1. Know the difference between injured and sore. I get sore all the time. In fact, there is hardly a time when something in my lower half isn’t aching. But I knew the instant my IT went from “sore” to injured. The rule of thumb is this– it’s a niggle and you should tough it out if it doesn’t affect your stride, it’s an injury if it’s slowing you down or affecting your stride. Trust me, the difference will become clear.
2. Get good advice. Ask other runners where they go for treatment, who they see and what works. Chances are there is someone in your community runners swear by.
3. Don’t be afraid of new treatments. I am not a fan of non-traditional medicine. I think herbs, accupuncture and chiropractic care are, for the most part, voo doo medicine that mostly have a placebo affect. I want doctors with white coats and degrees on the wall and licenses from the government. However, I’m a huge fan of Active Release Therapy and massage. And during this injury I went to a new practicioner who practices “somatic therapy.” I don’t even know what that is. I just know it hurt like hell whle I was being treated and then I got better.
4. Be proactive. If your PT, ART, doctor or trainer gives you exercises or stretches do them. Do them regularly and do them right. You need to do your part and a huge part of rehab happens at home.

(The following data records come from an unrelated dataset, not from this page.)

Glycine, serine, alanine, and threonine metabolism in Escherichia coli KTE14
Subsystem of AGORA2 Escherichia coli KTE14, a genome-scale metabolic model of Escherichia coli KTE14, version 2.01. It holds 21 reactions and 35 genes.

- ammonioacetone + H2O + O2 -> Hydrogen peroxide + methylglyoxal + Ammonium in the cytosol. Aminoacetone:Oxygen Oxidoreductase (Deaminating) (Flavin-Containing) (EC 1.4.3.21, 1.4.3.4, 1.4.3.6), encoded by WCS_RS01280.
- L-aspartate + ATP -> 4-Phospho-L-aspartate + ADP in the cytosol. aspartate kinase, irreversible, encoded by 1169333.3.4554.peg or 1169333.3.4637.peg or 1169333.3.5088.peg.
- L-Aspartate 4-semialdehyde + NADP+ + phosphate <-> 4-Phospho-L-aspartate + H+ + NADPH in the cytosol. aspartate-semialdehyde dehydrogenase (EC 1.2.1.11), encoded by 1169333.3.4036_2.peg.
- Choline + NAD+ -> betaine aldehyde + H+ + NADH in the cytosol. choline dehydrogenase (EC 1.1.1.-, 1.1.1.1), encoded by WCS_RS24495 or (WCS_RS09440 or WP_001058802.1 or WP_000741518.1 or WCS_RS12735 or WCS_RS00850 or WCS_RS24425 or WCS_RS02235).
- betaine aldehyde + H2O + NAD+ -> glycine betaine + 2 H+ + NADH in the cytosol. betaine-aldehyde dehydrogenase (EC 1.2.1.8), encoded by WCS_RS24490.
- betaine aldehyde + H2O + NADP+ -> glycine betaine + 2 H+ + NADPH in the cytosol. betaine-aldehyde dehydrogenase (EC 1.2.1.8), encoded by WCS_RS24490.
- L-homoserine + NAD+ <-> L-Aspartate 4-semialdehyde + H+ + NADH in the cytosol. homoserine dehydrogenase (NADH) (EC 1.1.1.3), encoded by 1169333.3.4554_1.peg or 1169333.3.5088_1.peg.
- L-homoserine + NADP+ <-> L-Aspartate 4-semialdehyde + H+ + NADPH in the cytosol. homoserine dehydrogenase (NADPH) (EC 1.1.1.3), encoded by 1169333.3.4554.peg or 1169333.3.5088.peg.
- ATP + L-homoserine -> ADP + H+ + O-phosphonato-L-homoserine(2-) in the cytosol. homoserine kinase (EC 2.7.1.39), encoded by 1169333.3.5089_6.peg.
- H2O + O-phosphonato-L-homoserine(2-) -> phosphate + L-threonine in the cytosol. Threonine Synthase (EC 4.2.3.1), encoded by 1169333.3.5090.peg.
- L-threonine -> Acetaldehyde + Glycine in the cytosol. Threonine aldolase, encoded by 1169333.3.760.peg.
- Glycine + H+ + Lipoylprotein -> S-Aminomethyldihydrolipoylprotein + CO2 in the cytosol. glycine-cleavage complex (EC 1.4.4.2), encoded by WCS_RS16395.
- S-Aminomethyldihydrolipoylprotein + 5,6,7,8-Tetrahydrofolate -> Dihydrolipolprotein + 5,10-Methylenetetrahydrofolate + Ammonium in the cytosol. glycine cleavage complex (EC 2.1.2.10), encoded by (WCS_RS16390 and WCS_RS16385) or (WP_001028612.1 or WCS_RS18230).
- Dihydrolipolprotein + NAD+ -> H+ + Lipoylprotein + NADH in the cytosol. glycine-cleavage complex (EC 1.8.1.4), encoded by WCS_RS08100 or (WCS_RS16395 and WCS_RS16390) or (unknown gene and WCS_RS16390 and unknown gene).
- L-serine + 5,6,7,8-Tetrahydrofolate <-> Glycine + H2O + 5,10-Methylenetetrahydrofolate in the cytosol. Glycine Hydroxymethyltransferase, Reversible (EC 2.1.2.1), encoded by 1169333.3.3083.peg.
- Acetyl-CoA + Glycine <-> L-2-amino-3-oxobutanoic acid + CoA in the cytosol. glycine C-acetyltransferase (EC 2.3.1.29), encoded by 1169333.3.3575_5.peg or 1169333.3.4236_4.peg.
- NAD+ + L-threonine -> L-2-amino-3-oxobutanoic acid + H+ + NADH in the cytosol. L-threonine dehydrogenase (EC 1.1.1.103), encoded by 1169333.3.4235.peg.
- L-threonine -> 2-Oxobutanoate + Ammonium in the cytosol. L-Threonine Deaminase (EC 4.3.1.19), encoded by 1169333.3.3715_2.peg or 1169333.3.4387_3.peg.
- 3-phosphonatooxypyruvate(3-) + L-glutamate -> 2-Oxoglutarate + O-Phospho-L-serine in the cytosol. Phosphoserine Transaminase (EC 2.6.1.52), encoded by 1169333.3.850_2.peg.
- H2O + O-Phospho-L-serine -> phosphate + L-serine in the cytosol. Phosphoserine Phosphatase (L-Serine) (EC 3.1.3.3), encoded by 1169333.3.5070_4.peg.
- D-serine -> Ammonium + Pyruvate in the cytosol. d_Serine deaminase (EC 4.3.1.18), encoded by WP_000426426.1 or WCS_RS18875.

I have spent hours foam rolling and stretching in front of the TV. It makes watching Jersey Shore seem more productive. Don’t judge. I know you’re watching too.
5. If you get told not to run, don’t run. It’s ok to seek a 2nd opinion but I had a huge breakthrough when I rested and let the PT/ART do his thing. It was unpleasant but helped speed up the healing.
6. When you start back don’t expect your body to be the same. Start slow, build your mileage in a way that’s smart and conservative and watch for any signs of a flare up. Ice, stretch and continue to do your PT exercises.
7. Continue to work out. Do yoga, ride your bike, swim, whatever. There are lots of things to work on in the time you’d be spending running. That’ll helps speed recovery and limit the fitness you lose, too.
So that’s all my advice. It’s all a whole lot easier said than done, but trust me– it’s worth it. This weekend I’m going to attempt (a doctor ok’d) “long run” of 6 miles. We’ll see how that goes– I’m still really nervous every time I go run but I really am feeling better each day which is encouraging. I can foam roll without my eyes watering! Progress!